Tax Loophole Costs US Treasury $48 Billion a Year as ETF Industry Exploits Gap

A tax loophole embedded in the way exchange-traded funds are structured is bleeding the US Treasury of $48 billion every year. The gap, long known to financial insiders, lets ETF managers defer or avoid taxes that ordinary investors would owe on dividends and capital gains. Congress and the Treasury Department have discussed closing it, but so far no fix has made it into law.

How the loophole works

Unlike mutual funds, ETFs don't have to sell underlying securities when investors cash out. Instead, they use a creation-redemption mechanism that lets large institutional investors swap baskets of stocks directly with the fund. Those in-kind exchanges aren't taxable events, so the built-up gains inside the fund can roll over for years without triggering a tax bill. The result: investors can sidestep the annual tax bite that normally comes from dividend payouts and realized gains in a regular fund.

That structure was designed for efficiency, but the industry has pushed it to its limits. By using options, futures, and other derivatives within the tax-sheltered shell, ETF providers can wring out even more tax-free returns. The $48 billion figure comes from estimates by the Treasury and outside researchers looking at lost revenue from deferred taxes on ordinary income and capital gains.

Why $48 billion matters

To put that number in perspective: $48 billion is roughly what the US spends on the entire Environmental Protection Agency each year.
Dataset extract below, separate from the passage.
Column: Table_1.XLSX-Table2-Unnamed_1
Caption: and 55 SBGs in the tumor, of which 32 were common (Figures 2A,C and **Supplementary Table S1**)  Click here for additional data file
Genes (758): ABHD17C, ABHD3, ABTB1, ACADVL, ACSM5, ACTG2, ACTR2, ADAM8, ADAMTS4, ADAMTS9, ADCY7, ADGRL2, ADGRV1, ADORA3, AFG3L2, AGAP2, AGO4, AGPAT5, AHCTF1, AIG1, AKNA, AKR1C1, AKR1C3, ALDH9A1, ALDOC, ALG13, ALOX5, ALOX5AP, ALS2CL, ANAPC10, ANGPT2, ANKEF1, ANKS1A, ANKZF1, ANO9, ANXA7, AOAH, AP2A2, APBB1IP, API5, APOBEC3D, APOC1, ARHGAP30, ARHGAP31, ARHGAP45, ARHGAP9, ARHGEF1, ARHGEF7, ARID3B, ARL13B, ARL15, ARL4C, ARRB2, ARSD, ARSG, ASGR1, ASMTL, ATAD1, ATF6, ATIC, ATM, ATOH8, ATP6V1B2, ATP6V1D, ATPAF1, ATRAID, AVIL, B2M, B3GALNT1, B4GALNT3, BCCIP, BCL11B, BEX5, BIN2, BLNK, BMF, BMP4, BMPR2, BNC2, BPNT2, BRICD5, BRMS1L, BTBD1, BTN2A1, BTN2A2, BTN3A1, BTN3A2, BTN3A3, C11orf58, C11orf68, C16orf89, C1QA, C1QB, C1QC, C1orf162, C2CD4C, C3AR1, C5AR1, C8orf33, CA5B, CABLES1, CALCA, CALCOCO1, CAPRIN1, CARD11, CARD8, CASP6, CAT, CAV1, CAV2, CCDC14, CCDC69, CCDC88B, CCDC93, CCHCR1, CD163, CD2, CD247, CD37, CD3E, CD53, CD84, CD96, CD99, CDC14B, CDC27, CDC50A, CEACAM19, CELF2, CEMIP, CEP41, CES1, CETP, CFAP221, CFAP97, CHM, CHSY1, CHUK, CIBAR1, CIITA, CIMAP1B, CKMT2, CLDN1, CLDN15, CLEC2D, CLEC7A, CLIC6, CLN8, CLNS1A, CLUL1, CMTM6, COL14A1, COMP, COPS4, COPS8, COQ6, COQ7, COQ8A, CORO1A, CORO6, COX19, CPQ, CPSF2, CPT1A, CRACDL, CSF1R, CST7, CTC1, CTDSP2, CTIF, CTNS, CTR9, CTSE, CTSS, CUX2, CXCL14, CYB5B, CYBB, CYCS, CYP27A1, CYTH4, CYTIP, DAGLB, DCTD, DDX21, DDX3X, DDX3Y, DDX50, DEF6, DENND1C, DFFB, DGAT2, DGKA, DHRSX, DHX29, DIMT1, DIO2, DMGDH, DNAJB9, DNASE1L2, DNM1L, DOCK10, DOCK2, DOCK7, DOK1, DOK2, DOK3, DPH3, DTWD2, DTX2, ECD, EDN3, EDNRB, EEF1AKMT1, EFCAB14, EFNB2, EGR2, EIF1AX, EIF1AY, EIF2AK4, EIF2S3, EIF3J, EIF4E, EIF4G2, ELAC1, ELOVL6, ENPP4, ENPP5, ERCC5, ERFE, ERLIN2, ERMP1, ETV1, EYA4, EZH1, EZH2, F5, FAM120AOS, FAM169A, FAM174A, FAM174B, FAM193B, FAM20B, FAM78A, FBXO36, FBXO46, FBXO48, FCER1G, FCGR2A, FCGR2B, FCGR3A, FCHSD1, FCMR, FERMT3, FGD2, FGD3, FGF13, FHIP1A, FHIP2B, FLCN, FMNL1, FNDC5, FOLR1, FOLR2, FRAS1, FRZB, FTO, FUCA1, FUCA2, FUNDC1, FXN, G3BP2, GAB3, GABBR1, GALNT10, GBP2, GBP5, GDPD5, GEMIN5, GEMIN8, GFM1, GFRA1, GLB1L, GOT2, GPAM, GPR183, GPR4, GPRIN3, GPSM3, GREM1, GRK2, GSDMB, GTF2A1, GTF2H3, GTPBP3, HAUS5, HAVCR2, HBA2, HCK, HCLS1, HDGFL3, HDHD2, HHIPL2, HINT3, HK3, HLA-A, HLA-B, HLA-C, HLA-DMA, HLA-F, HMGB2, HMGXB4, HNRNPM, HOMER1, HPS1, HSBP1L1, HSD17B12, HSPA13, HTRA3, ICA1L, IDH1, IGDCC4, IKZF1, IL10RA, IL2RB, IL2RG, IL3RA, IL6, IL6R, IL7R, IMPACT, INPP4A, INPP5D, INPP5J, INTS11, INTS3, INTS6L, IRF3, IRF5, IRF8, IRS2, IRX3, ITFG1, ITGA4, ITGAL, ITGAM, ITGAX, ITGB2, ITK, ITPRIP, JAML, JCHAIN, KCNAB2, KCNK13, KCTD21, KDM5C, KDM5D, KDM6A, KHDRBS2, KIF1A, KIF3B, KLHDC7A, KLHL21, KLHL6, KLHL8, KMT5C, KNTC1, KRT80, LAIR1, LAPTM5, LAT2, LCAT, LCP1, LEMD2, LILRB4, LIMD1, LMTK1, LPAR2, LPAR5, LPL, LRG1, LRRC37B, LSM5, LTB4R, LUZP1, LYST, LYZ, LZIC, MACROH2A2, MAGOHB, MAL, MANSC1, MAP3K7CL, MAP4K1, MAP6, MAP9, MAX, MCM4, MCMBP, MCU, MDH1B, MED25, MED4, MEST, MFAP3L, MICAL1, MID1, MKNK1, MLXIPL, MOXD1, MPST, MRPL42, MRS2, MS4A4A, MS4A6A, MS4A7, MSL3, MSR1, MT-ND6, MT1H, MTMR6, MYCL, MYEF2, MYH11, MYO1F, MYO5A, MYO9B, MYOC, N4BP2L1, NAA15, NADSYN1, NAGK, NAP1L5, NAPSA, NARF, NBPF1, NCBP2, NCF2, NCF4, NCKAP1L, NDC1, NDUFA6, NEDD4L, NEIL1, NEMP1, NFASC, NFE2L3, NGFR, NIP7, NLGN4Y, NLRP1, NLRP2, NOL3, NOL4, NOLC1, NOMO1, NOVA1, NOX4, NPL, NSF, NSUN4, NUDT4, NUFIP1, OAZ2, OBSCN, OCEL1, OCIAD1, OFD1, OGA, OGDHL, OGT, OSCP1, P2RY8, PAFAH1B2, PAICS, PAK1IP1, PALS1, PAPPA, PARP15, PARVG, PAXIP1, PCED1B, PCSK2, PDE4D, PDE4DIP, PDK4, PDP1, PDXK, PDZD8, PECR, PELI2, PEX3, PGAP4, PGGHG, PGGT1B, PHGDH, PHLDB3, PIGK, PIGX, PIK3AP1, PIK3CD, PIK3IP1, PIK3R3, PIK3R5, PIM2, PKIG, PLAU, PLB1, PLCB2, PLCXD1, PLCXD3, PLEK, PLEKHF1, PLEKHF2, PLEKHO1, PLPP3, PLXDC1, PMM1, PNO1, PNPLA4, POFUT1, POGLUT3, POLE, PPARG, PPM1K, PPP1R13L, PPP1R14C, PPP2R3B, PRKAB2, PRKAR1A, PRKCB, PRKCZ, PRKX, PRPH2, PSTPIP1, PTAFR, PTPN11, PTPRC, PTPRG, PTPRN2, PTS, PUDP, QRSL1, RAB2A, RAB40C, RABL3, RADIL, RAI1, RANBP17, RAP2B, RASA2, RASAL3, RASSF4, RBBP9, RBP5, RBPMS2, RCN2, RDX, RENBP, RETREG3, RGS1, RHBDF2, RHNO1, RHOBTB1, RIC8B, RIPOR2, RNASE6, RND1, RNF11, RNF135, RNF166, RNPEPL1, RPAP3, RPGRIP1L, RPL7L1, RPS4X, RPS4Y1, RSPO4, RTN2, RUBCN, RUVBL1, RWDD4, S100A13, SASH3, SCG5, SCO2, SCOC, SDCCAG8, SDHD, SELE, SELENON, SELENOT, SELPLG, SEMA4B, SEMA4D, SEMA6C, SENP1, SEPHS1, SFMBT2, SFT2D2, SFXN3, SFXN4, SGF29, SGSH, SH3BP5L, SH3GLB1, SHISA3, SIAE, SIAH2, SIGLEC1, SIGLEC10, SLC11A1, SLC16A11, SLC16A9, SLC19A1, SLC1A3, SLC25A4, SLC25A6, SLC30A5, SLC30A9, SLC44A2, SLC44A4, SLC44A5, SLC49A4, SLC7A1, SLC7A7, SLFN13, SLITRK5, SMAP2, SMARCA1, SMARCE1, SMC1A, SNX30, SNX33, SP140L, SPG7, SPI1, SPP1, SRFBP1, SRPK1, SRRM3, SS18L1, SSX2IP, STAB1, STAT2, STAT6, STC1, STK17B, STK32C, STOM, STS, STX18, SUCLA2, SVIP, SYAP1, SYNDIG1, TAF13, TAX1BP1, TBC1D10C, TBC1D17, TBXAS1, TCEAL2, TCEANC, TCF7, TCIRG1, TCTN1, TESC, TFAM, TFAP2C, TFDP1, TFRC, TGIF1, THAP4, THBD, THEMIS2, TLR2, TMC8, TMEM185B, TMEM231, TMEM248, TMEM268, TMEM33, TMEM9B, TMX4, TOP6BL, TOR1A, TOR1AIP1, TP53INP1, TRAF3IP3, TRAF5, TRAPPC13, TRAPPC2, TRIM11, TRMT6, TRNAU1AP, TRPM2, TSLIG3B, TTC19, TTC39B, TTC39C, TTPAL, TWSG1, TXLNG, TXNDC15, TXNRD3, TYK2, TYROBP, UAP1L1, UBA1, UBE2V2, UBFD1, UBQLN2, ULK3, UNC13D, UNC93B1, UPRT, USP9X, USP9Y, UTY, VARS2, VAT1L, VAV1, VBP1, VSIG10, VSIG4, VSTM4, WAS, WASL, WDFY4, WDR3, WDR91, WHRN, WNK2, YES1, YPEL3, ZAP70, ZBED1, ZBTB18, ZBTB34, ZBTB7C, ZCCHC12, ZCCHC2, ZDHHC5, ZFAT, ZFX, ZFY, ZNF133, ZNF182, ZNF224, ZNF266, ZNF525, ZNF581, ZNF582, ZNF682, ZNF7, ZNF75A, ZNF875, ZRSR2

It's also about a third of the annual budget for the Department of Housing and Urban Development. At a time when the federal deficit is running above $1 trillion, every billion matters. Lawmakers searching for revenue to fund infrastructure, child care, or clean energy have eyed this loophole as low-hanging fruit.
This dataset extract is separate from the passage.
Paper: PMC12047050
Source: Rummagene, which extracts columns of genes from supplementary tables. Genes are given as human symbols even where the study used another organism, and not in the table's order.

Column: ijn-20-5407.nxml-Table_1-Name
Genes (10): BCL2 ERBB2 EGFR CTNNB1 MMP9 CASP3 CCND1 PTGS2 PPARG AKT1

Yet attempts to close it have stalled. The ETF industry argues that the tax treatment is legal and baked into the rules. They say any change would hurt millions of ordinary investors who use ETFs for retirement savings. Critics counter that the loophole primarily benefits wealthy individuals and institutional players who can afford to stay invested for decades without realizing gains.

What's being done

The Treasury Department included a proposal to restrict the in-kind transfer tax break in its 2024 Greenbook, a wish list of tax changes. But the measure didn't make it into the Inflation Reduction Act or any subsequent tax package. Several members of Congress have introduced bills to eliminate the loophole, only to see them die in committee. The industry's lobbying muscle is strong: ETF assets under management have grown to more than $7 trillion, and the largest providers spend heavily on Capitol Hill.

What happens next

The next window for action could come in 2025, when parts of the 2017 Tax Cuts and Jobs Act expire. That debate will force lawmakers to revisit dozens of tax provisions, and the ETF loophole is expected to be part of the conversation. For now, the Treasury keeps losing $48 billion a year, and the industry keeps growing. Whether that loss eventually triggers a legislative fix or stays on the books remains an open question.